Bruno Leipold: „Marx’ zentraler politischer Gedanke war Freiheit.“

Nicht Gleichheit oder Gemeinschaft, sondern Freiheit war Karl Marx’ zentraler politischer Gedanke, wie der Ideenhistoriker und Autor Bruno Leipold im Gespräch erklärt. Otmar Tibes hat mit ihm über sein neues Buch »Citizen Marx« gesprochen.

Herr Leipold, Sie haben ein Buch über den »Bürger Marx« geschrieben. War Marx nicht ein Revolutionär? 
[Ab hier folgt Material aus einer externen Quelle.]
18. 4-Hydroxymethamphetamine Glucuronide beta-glucuronidase (4OH_METH_GLC_GLCAASE)
   4-Hydroxymethamphetamine Glucuronide + H2O => 4-Hydroxymethamphetamine + D-glucuronate + H+  (cytosol)
   Genes: 1116061.3.1800_56.peg

19. 4-Hydroxypropranolol Glucuronide beta-glucuronidase (4OH_PROPL_GLC_GLCAASE)
   4-Hydroxypropranolol Glucuronide + H2O => 4-Hydroxypropanolol + D-glucuronate  (cytosol)
   Genes: 1116061.3.1800_56.peg

20. 4-Hydroxy Triazolam Glucuronide beta-glucuronidase (4OH_TRZ_GLC_GLCAASE)
   4-Hydroxy Triazolam Glucuronide + H2O => 4-Hydroxytriazolam + D-glucuronate  (cytosol)
   Genes: 1116061.3.1800_56.peg

21. 4-Hydroxyvoriconazole Glucuronide beta-glucuronidase (4OH_VCZ_GLC_GLCAASE)
   4-Hydroxyvoriconazole Glucuronide + H2O => 4-Hydroxyvoriconazole + D-glucuronate + H+  (cytosol)
   Genes: 1116061.3.1800_56.peg

22. Dihydrouracil Dehydrogenase (NADP) (5,6-dihydro-fluorouracil) (56DFURADH)
   5,6-Dihydro-5-fluorouracil + NADP+ <=> 5-Fluorouracil + H+ + NADPH  (cytosol)
   Genes: 1116061.3.2437_36.peg

23. 5-hydroxy-fluvastatin-glucuronide beta-glucuronidase (5OHFVSGLU_GLCAASE)
   5-hydroxy-fluvastatin-glucuronide + H2O => 5-hydroxy-fluvastatin + D-glucuronate  (cytosol)
   Genes: 1116061.3.1800_56.peg

24. 5-Hydroxy-Sulfapyridine-O-Glucuronide beta-glucuronidase (5OH_SULFP_GLC_GLCAASE)
   5-Hydroxy-Sulfapyridine-O-Glucuronide + H2O => 5-Hydroxy-Sulfapyridine + D-glucuronate + H+  (cytosol)
   Genes: 1116061.3.1800_56.peg

25. 6-beta-OH-gliclazide-glucuronide beta-glucuronidase (6BHGLZGLC_GLCAASE)
   6-beta-OH-gliclazide-glucuronide + H2O => 6-beta-OH-gliclazide + D-glucuronate  (cytosol)
   Genes: 1116061.3.1800_56.peg

26. 6-hydroxy-fluvastatin-glucuronide beta-glucuronidase (6OHFVSGLU_GLCAASE)
   6-hydroxy-fluvastatin-glucuronide + H2O => 6-hydroxy-fluvastatin + D-glucuronate  (cytosol)
   Genes: 1116061.3.1800_56.peg

27. 7-beta-OH-gliclazide beta-glucuronidase (7BHGLZ_GLCAASE)
   7-beta-OH-gliclazide-glucuronide + H2O => 7-beta-OH-gliclazide + D-glucuronate  (cytosol)
   Genes: 1116061.3.1800_56.peg

28. 7-hydroxy-Efavirenz Glucuronide beta-glucuronidase (7OH_EFV_GLC_GLCAASE)
   7-hydroxy-Efavirenz Glucuronide + H2O => 7-hydroxy-Efavirenz + D-glucuronate + H+  (cytosol)
   Genes: 1116061.3.1800_56.peg

29. 8 14-Dihydroxyefavirenz Glucuronide beta-glucuronidase (814DIOH_EFV_GLC_GLCAASE)
   8,14-Dihydroxyefavirenz Glucuronide + H2O => 8,14-Dihydroxyefavirenz + D-glucuronate + H+  (cytosol)
   Genes: 1116061.3.1800_56.peg

30. 8-hydroxy-Efavirenz Glucuronide beta-glucuronidase (8OH_EFV_GLC_GLCAASE)
   8-hydroxy-Efavirenz Glucuronide + H2O => 8-hydroxy-Efavirenz + D-glucuronate + H+  (cytosol)
   Genes: 1116061.3.1800_56.peg

31. 5-aminosalicylic acid acetylation (AC5ASAc)
   5-Aminosalicylic Acid (Mesalamine) + Acetyl-CoA => N-Acetyl-5-Aminosalicylic Acid + CoA  (cytosol)
   Genes: 1116061.3.1599_48.peg

32. Acetaminophen glucuronide beta-glucuronidase (ACMPGLU_GLCAASE)
   Acetaminophen glucuronide + H2O => acetaminophen/ paracetamol + D-glucuronate  (cytosol)
   Genes: 1116061.3.1800_56.peg

33. Acetaminophen Glucuronide beta-glucuronidase (ACMP_GLC_GLCAASE)
   Acetaminophen Glucuronide + H2O => acetaminophen/ paracetamol + D-glucuronate  (cytosol)
   Genes: 1116061.3.1800_56.peg

34. Acetyl 4-Aminobenzoylglycine Glucuronide beta-glucuronidase (AC_AMN_B_GLY_GLC_GLCAASE)
   Acetyl 4-Aminobenzoylglycine Glucuronide + H2O => Acetyl 4-Aminobenzoylglycine + D-glucuronate  (cytosol)
   Genes: 1116061.3.1800_56.peg

35. Glycerone Phosphate Phosphohydrolase (Fostamatinib), periplasmatic (ALKP_R788epp)
   O2 [periplasm] + R788 (Fostamatinib) [periplasm] => CO2 [periplasm] + H+ [cytosol] + phosphate [cytosol] + R406 [periplasm]

36. 4-Hydroxyalprazolam Glucuronide beta-glucuronidase (ALPZ_4OH_GLC_GLCAASE)
   4-Hydroxyalprazolam Glucuronide + H2O => 4-Hydroxyalprazolam + D-glucuronate  (cytosol)
   Genes: 1116061.3.1800_56.peg

37. Alpha-Hydroxyalprazolam Glucuronide beta-glucuronidase (ALPZ_AOH_GLC_GLCAASE)
   Alpha-Hydroxyalprazolam Glucuronide + H2O => Alpha-Hydroxyalprazolam + D-glucuronate  (cytosol)
   Genes: 1116061.3.1800_56.peg

38. Desmethylalfentanil Glucuronide (AM14 Glucuronide) beta-glucuronidase (AM14_GLC_GLCAASE)
   Desmethylalfentanil Glucuronide (AM14 Glucuronide) + H2O => Desmethylalfentanil (AM14) + D-glucuronate + H+  (cytosol)
   Genes: 1116061.3.1800_56.peg

39. AM1c-glucuronide (cyclosporine) beta-glucuronidase (AM1CGLC_GLCAASE)
   AM1c-glucuronide (cyclosporine) + H2O => AM1c (cyclosporine) + D-glucuronate  (cytosol)
   Genes: 1116061.3.1800_56.peg

40. N-(4-Hydroxyphenyl)Propanamide Glucuronide (AM5 Glucuronide) beta-glucuronidase (AM5_GLC_GLCAASE)
   N-(4-Hydroxyphenyl)Propanamide Glucuronide (AM5 Glucuronide) + H2O => N-(4-Hydroxyphenyl)Propanamide (AM5) + D-glucuronate + H+  (cytosol)
   Genes: 1116061.3.1800_56.peg

41. Desmethylnoralfentanil Glucuronide (AM6 Glucuronide) beta-glucuronidase (AM6_GLC_GLCAASE)
   Desmethylnoralfentanil Glucuronide (AM6 Glucuronide) + H2O => Desmethylnoralfentanil (AM6) + D-glucuronate + H+  (cytosol)
   Genes: 1116061.3.1800_56.peg

42. Carboxylamiodarone Glucuronide (M19) beta-glucuronidase (AMIO_C_GLC_GLCAASE)
   Carboxylamiodarone Glucuronide (M19) + H2O => Carboxylamiodarone (M12) + D-glucuronate + H+  (cytosol)
   Genes: 1116061.3.1800_56.peg

43. Amiodarone Glucuronide (M16) beta-glucuronidase (AMIO_GLC_GLCAASE)
   Amiodarone Glucuronide (M16) + H2O => Amiodarone + D-glucuronate + H+  (cytosol)
   Genes: 1116061.3.1800_56.peg

44. Amantadine M6 Glucuronide beta-glucuronidase (AMNTD_M6_GLC_GLCAASE)
   Amantadine M6 Glucuronide + H2O => Oxidation Product Of M3 M6 + D-glucuronate  (cytosol)
   Genes: 1116061.3.1800_56.peg

45. 4-Aminobenzoylglycine Glucuronide beta-glucuronidase (AMN_B_GLY_GLC_GLCAASE)
   4-Aminobenzoylglycine Glucuronide + H2O => 4-Aminobenzoylglycine + D-glucuronate  (cytosol)
   Genes: 1116061.3.1800_56.peg

46. atorvastatin-acyl-glucuronide / G2 beta-glucuronidase (ATVACYLGLUC_GLCAASE)
   atorvastatin-acyl-glucuronide / G2 => atorvastatin-lactone + D-glucuronate  (cytosol)
   Genes: 1116061.3.1800_56.peg

47. atorvastatin-ether-glucuronide -G1 beta-glucuronidase (ATVETHGLUC_GLCAASE)
   atorvastatin-ether-glucuronide -G1 + 2 H2O => atorvastatin-acid + 2 D-glucuronate  (cytosol)
   Genes: 1116061.3.1800_56.peg
Valine, leucine, and isoleucine metabolism in Enterococcus casseliflavus EC10
Subsystem of AGORA2 Enterococcus casseliflavus EC10, a genome-scale metabolic model of Enterococcus casseliflavus EC10, version 2.01. It holds 27 reactions and 22 genes.

reaction | equation | compartment | EC | gene rule | PMID
ALAM: (2S)-alpha-Leucine 2,3-aminomutase | L-leucine <-> (3R)-beta-Leucine | cytosol | - | WP_005228598.1 or ECAG_RS11250 | -
DHAD1: dihydroxy-acid dehydratase (2,3-dihydroxy-3-methylbutanoate) | (R)-2,3-Dihydroxy-3-methylbutanoate -> 3-methyl-2-oxobutanoate + H2O | cytosol | 4.2.1.9 | 565654.4.2514.peg | -
3MOBS: 3-methyl-2-oxobutanoate synthase | 3-Carboxy-3-hydroxy-4-methylpentanoate + CoA + H+ <-> 3-methyl-2-oxobutanoate + Acetyl-CoA + H2O | cytosol | 2.3.3.13, 4.1.3.12 | 565654.4.57.peg | -
VALTA: Valine Transaminase | 2-Oxoglutarate + L-valine <-> 3-methyl-2-oxobutanoate + L-glutamate | cytosol | 2.6.1.42, 2.6.1.6 | 565654.4.2739_18.peg | -
ILETA: Isoleucine Transaminase | 2-Oxoglutarate + L-isoleucine <-> 3-methyl-2-oxopentanoate + L-glutamate | cytosol | 2.6.1.42 | 565654.4.2739_18.peg | -
OIVD3: 2-oxoisovalerate dehydrogenase (acylating; 3-methyl-2-oxopentanoate) | 3-methyl-2-oxopentanoate + CoA + NAD+ -> 2-methylbutanoyl-CoA(4-) + CO2 + NADH | cytosol | 1.2.1.25 | - | -
LEUTA: Leucine Transaminase | 2-Oxoglutarate + L-leucine <-> 4-methyl-2-oxopentanoate + L-glutamate | cytosol | 2.6.1.42, 2.6.1.6, 2.6.1.67 | 565654.4.2739_18.peg | -
OIVD1r: 2-oxoisovalerate dehydrogenase (acylating; 4-methyl-2-oxopentaoate) | 4-methyl-2-oxopentanoate + CoA + NAD+ <-> CO2 + Isovaleryl-CoA + NADH | cytosol | 1.2.1.25 | - | -
IPMD2: (2R,3S)-3-methylmalate:NAD+ oxidoreductase | D-erythro-3-Methylmalate + NAD+ -> 2-Oxobutanoate + CO2 + NADH | cytosol | - | 565654.4.58.peg | -
ACHBPL: (S)-2-Aceto-2-hydroxybutanoate pyruvate-lyase (carboxylating) | 2-Oxobutanoate + Hydroxy ethyl Thiamin diphosphate <-> (S)-2-Aceto-2-hydroxybutanoate + Thiamine diphosphate | cytosol | 2.2.1.6 | 565654.4.2515_6.peg or 565654.4.2516_7.peg | -
2AHBUTI: (S)-2-Aceto-2-hydroxybutanoate isomerase | (S)-2-Aceto-2-hydroxybutanoate <-> (R)-3-Hydroxy-3-methyl-2-oxopentanoate | cytosol | 1.1.1.86, 5.4.99.3 | (WP_005229350.1 or ECAG_RS12620) or (WP_005229350.1 or ECAG_RS12620) | -
23DHMPO: (R)-2,3-Dihydroxy-3-methylpentanoate:NADP+ oxidoreductase | (R)-2,3-Dihydroxy-3-methylpentanoate + NADP+ <-> (R)-3-Hydroxy-3-methyl-2-oxopentanoate + H+ + NADPH | cytosol | 1.1.1.86 | (WP_005229350.1 or ECAG_RS12620) or (ECAG_RS12620 or WP_005229350.1) | -
KARA2: ketol-acid reductoisomerase (2-Acetolactate) | (S)-2-Aceto-2-hydroxybutanoate + H+ + NADPH <-> (R)-2,3-Dihydroxy-3-methylpentanoate + NADP+ | cytosol | 1.1.1.86 | 565654.4.2517.peg | -
DHAD2: Dihydroxy-acid dehydratase (2,3-dihydroxy-3-methylpentanoate) | (R)-2,3-Dihydroxy-3-methylpentanoate -> 3-methyl-2-oxopentanoate + H2O | cytosol | 4.2.1.9 | 565654.4.2514.peg | -
ACLS_a: pyruvatethiamin diphosphate acetaldehydetransferase | H+ + Pyruvate + Thiamine diphosphate -> CO2 + Hydroxy ethyl Thiamin diphosphate | cytosol | 2.2.1.6 | (ECAG_RS12610 and (ECAG_RS12615 or ilvN [WP_005229349.1])) or ECAG_RS07760 or (ECAG_RS14290 and ECAG_RS14285) or WP_010748583.1 | -
ACLS_b: 2-Acetolactate pyruvate-lyase (carboxylating) | (S)-2-Acetolactate + Thiamine diphosphate <-> Hydroxy ethyl Thiamin diphosphate + Pyruvate | cytosol | 2.2.1.6 | 565654.4.2515_6.peg or 565654.4.2516_7.peg | -
ACLS: acetolactate synthase | H+ + 2 Pyruvate -> (S)-2-Acetolactate + CO2 | cytosol | 2.2.1.6 | WP_010748583.1 | -
ALACI: (S)-2-Acetolactate isomerase | (S)-2-Acetolactate <-> 2-Oxo-3-hydroxyisovalerate | cytosol | 5.4.99.3, 1.1.1.86 | 565654.4.2517.peg | -
KARA3: ketol-acid reductoisomerase (2,3-dihydroxy-3-methylbutanoate) | (R)-2,3-Dihydroxy-3-methylbutanoate + NADP+ <-> 2-Oxo-3-hydroxyisovalerate + H+ + NADPH | cytosol | 1.1.1.86 | 565654.4.2517.peg | -
KARA1: ketol-acid reductoisomerase (2,3-dihydroxy-3-methylbutanoate) | (R)-2,3-Dihydroxy-3-methylbutanoate + NADP+ <-> (S)-2-Acetolactate + H+ + NADPH | cytosol | 1.1.1.86 | 565654.4.2517.peg | -
LPAMS: Lipoamide synthase | S-Acetyldihydrolipoamide + Thiamine diphosphate -> Hydroxy ethyl Thiamin diphosphate + lipoamide | cytosol | 1.2.4.1 | ECAG_RS14285 and ECAG_RS14290 | -
IPMDr: 3-isopropylmalate dehydrogenase (EC 1.1.1.85) | 3-Carboxy-2-hydroxy-4-methylpentanoate + NAD+ <-> 3-Carboxy-4-methyl-2-oxopentanoate + H+ + NADH | cytosol | 1.1.1.85 | 565654.4.58.peg | -
OMCDC: 2-Oxo-4-methyl-3-carboxypentanoate decarboxylation | 3-Carboxy-4-methyl-2-oxopentanoate + H+ -> 4-methyl-2-oxopentanoate + CO2 | cytosol | 1.1.1.85 | - | -
IPPMIa: 3-isopropylmalate dehydratase | 3-Carboxy-2-hydroxy-4-methylpentanoate <-> 2-Isopropylmaleate + H2O | cytosol | 4.2.1.33 | 565654.4.59_15.peg or 565654.4.60_16.peg | -
IPPMIb: 2-isopropylmalate hydratase | 2-Isopropylmaleate + H2O <-> 3-Carboxy-3-hydroxy-4-methylpentanoate | cytosol | 4.2.1.33 | 565654.4.59_15.peg or 565654.4.60_16.peg | -
MMCOAHL: (2R,3S)-2-methylmalyl-CoA hydro-lyase (2-methylfumaryl-CoA-forming) | L-erythro-3-Methylmalyl-CoA <-> H2O + H+ + Mesaconyl-CoA | cytosol | - | P0G38_RS09540 [WP_005225996.1] | -
VALCL: L-Valine carboxy-lyase | H+ + L-valine <-> CO2 + Isobutylamine | cytosol | - | WP_005225445.1 | -

Genes: WP_005229350.1, ECAG_RS12620, 565654.4.57.peg, 565654.4.2515_6.peg, 565654.4.2516_7.peg, WP_010748583.1, ECAG_RS12610, ECAG_RS12615, ilvN, ECAG_RS07760, ECAG_RS14290, ECAG_RS14285, 565654.4.2517.peg, WP_005228598.1, ECAG_RS11250, 565654.4.2514.peg, 565654.4.2739_18.peg, 565654.4.58.peg, 565654.4.59_15.peg, 565654.4.60_16.peg, P0G38_RS09540, WP_005225445.1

Doch, aber nicht nur. Bei der Vorbereitung für mein Buch bin ich auf einen Denker gestoßen, der in seinem Denken stark vom Republikanismus beeinflusst war. Marx‘ Kritik an der sozialen Herrschaft des Kapitals wird zum Beispiel von einer republikanische Freiheitsvorstellung geleitet. Das heißt, dass Marx der Überzeugung war, dass diese Herrschaft nur durch demokratische, republikanische Institutionen überwunden werden kann. Revolution und Republik müssen folglich zusammen gedacht werden.  

Das klingt nach einer Revision des bekannten Marxbildes.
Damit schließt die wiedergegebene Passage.